_WHAT IS REQUIRED_
Copy each line below that includes "Oxygen".

_AVAILABLE DATA_
——————————

UDPMurNAc(oyl-L-Ala-D-gamma-Glu-L-Lys-D-Ala-D-Ala) <=> MurAc(oyl-L-Ala-D-gamma-Glu-L-Lys-D-Ala-D-Ala)-diphospho-undecaprenol. UDPMurNAc(oyl-L-Ala-D-gamma-Glu-L-Lys-D-Ala-D-Ala) + di-trans,poly-cis-Undecaprenyl phosphate <=> UMP + MurAc(oyl-L-Ala-D-gamma-Glu-L-Lys-D-Ala-D-Ala)-diphospho-undecaprenol (R05629, EC 2.7.8.13). Catalysed by phospho-N-acetylmuramoyl-pentapeptide-transferase: CKA34_14775.
MurAc(oyl-L-Ala-D-gamma-Glu-L-Lys-D-Ala-D-Ala)-diphospho-undecaprenol <=> Undecaprenyl-diphospho-N-acetylmuramoyl-(N-acetylglucosamine)-L-alanyl-gamma-D-glutamyl-L-lysyl-D-alanyl-D-alanine. MurAc(oyl-L-Ala-D-gamma-Glu-L-Lys-D-Ala-D-Ala)-diphospho-undecaprenol + UDP-N-acetyl-alpha-D-glucosamine <=> Undecaprenyl-diphospho-N-acetylmuramoyl-(N-acetylglucosamine)-L-alanyl-gamma-D-glutamyl-L-lysyl-D-alanyl-D-alanine + UDP (R05662, EC 2.4.1.227). Catalysed by UDP-N-acetylglucosamine--N-acetylmuramyl-(pentapeptide) pyrophosphoryl-undecaprenol N-acetylglucosamine transferase: murG.
XTP <=> Xanthosine 5'-phosphate. XTP + H2O <=> Xanthosine 5'-phosphate + Diphosphate (R02720, EC 3.6.1.66). Catalysed by XTP/dITP diphosphohydrolase: rdgB.
5-Hydroxyindoleacetaldehyde <=> Serotonin. Serotonin + H2O + Oxygen <=> 5-Hydroxyindoleacetaldehyde + Ammonia + Hydrogen peroxide (R02908, EC 1.4.3.4). Catalysed by monoamine oxidase: CKA34_17870.
Pantetheine <=> Pantetheine 4'-phosphate. ATP + Pantetheine <=> ADP + Pantetheine 4'-phosphate (R02971, EC 2.7.1.33). Catalysed by type I pantothenate kinase: CKA34_03055.
UDP-N-acetylmuramoyl-L-alanine <=> UDP-N-acetylmuramate. ATP + UDP-N-acetylmuramate + L-Alanine <=> ADP + Orthophosphate + UDP-N-acetylmuramoyl-L-alanine (R03193, EC 6.3.2.8). Catalysed by UDP-N-acetylmuramate--alanine ligase: CKA34_14755.
4-Trimethylammoniobutanal <=> 4-Trimethylammoniobutanoate. 4-Trimethylammoniobutanal + NAD+ + H2O <=> 4-Trimethylammoniobutanoate + NADH + H+ (R03283, EC 1.2.1.3). Catalysed by aldehyde dehydrogenase (NAD+): CKA34_23510, CKA34_29200, CKA34_30310.
3-Hydroxyphenylacetate <=> 3,4-Dihydroxyphenylacetate. 3-Hydroxyphenylacetate + Oxygen + NADH + H+ <=> 3,4-Dihydroxyphenylacetate + NAD+ + H2O (R03299, EC 1.14.14.9). Catalysed by 4-hydroxyphenylacetate 3-monooxygenase: CKA34_25750.
2-Carboxy-2,5-dihydro-5-oxofuran-2-acetate <=> 3-Carboxy-cis,cis-muconate (R03307, EC 5.5.1.2). Catalysed by 3-carboxy-cis,cis-muconate cycloisomerase: CKA34_23955.
3-Carboxy-cis,cis-muconate <=> 3,4-Dihydroxybenzoate. 3,4-Dihydroxybenzoate + Oxygen <=> 3-Carboxy-cis,cis-muconate (R01631, EC 1.13.11.3). Catalysed by protocatechuate 3,4-dioxygenase, alpha subunit: pcaG (CKA34_23960); protocatechuate 3,4-dioxygenase, beta subunit: pcaH (CKA34_23965).
2-Carboxy-2,5-dihydro-5-oxofuran-2-acetate <=> 2-Oxo-2,3-dihydrofuran-5-acetate. 2-Carboxy-2,5-dihydro-5-oxofuran-2-acetate <=> 2-Oxo-2,3-dihydrofuran-5-acetate + CO2 (R03470, EC 4.1.1.44). Catalysed by 4-carboxymuconolactone decarboxylase: pcaC (CKA34_23970).
2',3'-Cyclic AMP <=> 3'-AMP. 2',3'-Cyclic AMP + H2O <=> 3'-AMP (R03537, EC 3.1.4.16). Catalysed by 2',3'-cyclic-nucleotide 2'-phosphodiesterase / 3'-nucleotidase: CKA34_11425; 2',3'-cyclic-nucleotide 2'-phosphodiesterase: CKA34_17560.
3'-AMP <=> Adenosine. 3'-AMP + H2O <=> Adenosine + Orthophosphate (R01562, EC 3.1.3.6). Catalysed by 2',3'-cyclic-nucleotide 2'-phosphodiesterase / 3'-nucleotidase: CKA34_11425; 5'/3'-nucleotidase: CKA34_11650.
2',3'-Cyclic UMP <=> 3'-UMP. 2',3'-Cyclic UMP + H2O <=> 3'-UMP (R03538, EC 3.1.4.16). Catalysed by 2',3'-cyclic-nucleotide 2'-phosphodiesterase / 3'-nucleotidase: CKA34_11425; 2',3'-cyclic-nucleotide 2'-phosphodiesterase: CKA34_17560.
3'-UMP <=> Uridine. 3'-UMP + H2O <=> Uridine + Orthophosphate (R01877, EC 3.1.3.6). Catalysed by 2',3'-cyclic-nucleotide 2'-phosphodiesterase / 3'-nucleotidase: CKA34_11425; 5'/3'-nucleotidase: CKA34_11650.
Carbamate <=> Carbamoyl phosphate. ATP + Carbamate <=> ADP + Carbamoyl phosphate (R01395, EC 6.3.5.5). Catalysed by carbamoyl-phosphate synthase large subunit: CKA34_15365; carbamoyl-phosphate synthase small subunit: CKA34_15320.
L-Selenocysteine <=> L-Alanine + Hydrogen selenide. L-Selenocysteine + Reduced acceptor <=> Hydrogen selenide + L-Alanine + Acceptor (R03599, EC 4.4.1.16). Catalysed by cysteine desulfurase / selenocysteine lyase: CKA34_13040.
2-Dehydro-3-deoxy-L-fuconate <=> L-Fuconate. L-Fuconate <=> 2-Dehydro-3-deoxy-L-fuconate + H2O (R03688, EC 4.2.1.68). Catalysed by L-fuconate dehydratase: CKA34_17265.
Aminoacetone <=> Methylglyoxal. Aminoacetone + H2O + Oxygen <=> Methylglyoxal + Ammonia + Hydrogen peroxide (R02529, EC 1.4.3.4). Catalysed by monoamine oxidase: CKA34_17870.
Phylloquinone <=> Phylloquinol. Phylloquinone + NADH + H+ <=> Phylloquinol + NAD+ (R03816, EC 1.6.5.2). Catalysed by NAD(P)H dehydrogenase (quinone): CKA34_18950, CKA34_31135; NAD(P)H dehydrogenase (quinone): wrbA, CKA34_12590; NAD(P)H dehydrogenase (quinone): CKA34_14380, CKA34_31300.
Glutaminyl-tRNA <=> L-Glutamyl-tRNA(Gln). Glutaminyl-tRNA + L-Glutamate + Orthophosphate + ADP <=> L-Glutamyl-tRNA(Gln) + L-Glutamine + ATP + H2O (R03905, EC 6.3.5.7). Catalysed by aspartyl-tRNA(Asn)/glutamyl-tRNA(Gln) amidotransferase subunit A: CKA34_04430, CKA34_10225, CKA34_21650, CKA34_24870, CKA34_31235, CKA34_33160; aspartyl-tRNA(Asn)/glutamyl-tRNA(Gln) amidotransferase subunit B: CKA34_10245; aspartyl-tRNA(Asn)/glutamyl-tRNA(Gln) amidotransferase subunit C: CKA34_10220.
2',3'-Cyclic CMP <=> 3'-CMP. 2',3'-Cyclic CMP + H2O <=> 3'-CMP (R03929, EC 3.1.4.16). Catalysed by 2',3'-cyclic-nucleotide 2'-phosphodiesterase / 3'-nucleotidase: CKA34_11425; 2',3'-cyclic-nucleotide 2'-phosphodiesterase: CKA34_17560.
3'-CMP <=> Cytidine. 3'-CMP + H2O <=> Cytidine + Orthophosphate (R02370, EC 3.1.3.6). Catalysed by 2',3'-cyclic-nucleotide 2'-phosphodiesterase / 3'-nucleotidase: CKA34_11425; 5'/3'-nucleotidase: CKA34_11650.
3-Hydroxyisovaleryl-CoA <=> 3-Methylcrotonyl-CoA. 3-Hydroxyisovaleryl-CoA <=> 3-Methylcrotonyl-CoA + H2O (R04137, EC 4.2.1.17). Catalysed by enoyl-CoA hydratase: CKA34_05285; 3-hydroxyacyl-CoA dehydrogenase / enoyl-CoA hydratase / 3-hydroxybutyryl-CoA epimerase: CKA34_06150.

——————————

_YOUR SOLUTION_
5-Hydroxyindoleacetaldehyde <=> Serotonin. Serotonin + H2O + Oxygen <=> 5-Hydroxyindoleacetaldehyde + Ammonia + Hydrogen peroxide (R02908, EC 1.4.3.4). Catalysed by monoamine oxidase: CKA34_17870.
3-Hydroxyphenylacetate <=> 3,4-Dihydroxyphenylacetate. 3-Hydroxyphenylacetate + Oxygen + NADH + H+ <=> 3,4-Dihydroxyphenylacetate + NAD+ + H2O (R03299, EC 1.14.14.9). Catalysed by 4-hydroxyphenylacetate 3-monooxygenase: CKA34_25750.
3-Carboxy-cis,cis-muconate <=> 3,4-Dihydroxybenzoate. 3,4-Dihydroxybenzoate + Oxygen <=> 3-Carboxy-cis,cis-muconate (R01631, EC 1.13.11.3). Catalysed by protocatechuate 3,4-dioxygenase, alpha subunit: pcaG (CKA34_23960); protocatechuate 3,4-dioxygenase, beta subunit: pcaH (CKA34_23965).
Aminoacetone <=> Methylglyoxal. Aminoacetone + H2O + Oxygen <=> Methylglyoxal + Ammonia + Hydrogen peroxide (R02529, EC 1.4.3.4). Catalysed by monoamine oxidase: CKA34_17870.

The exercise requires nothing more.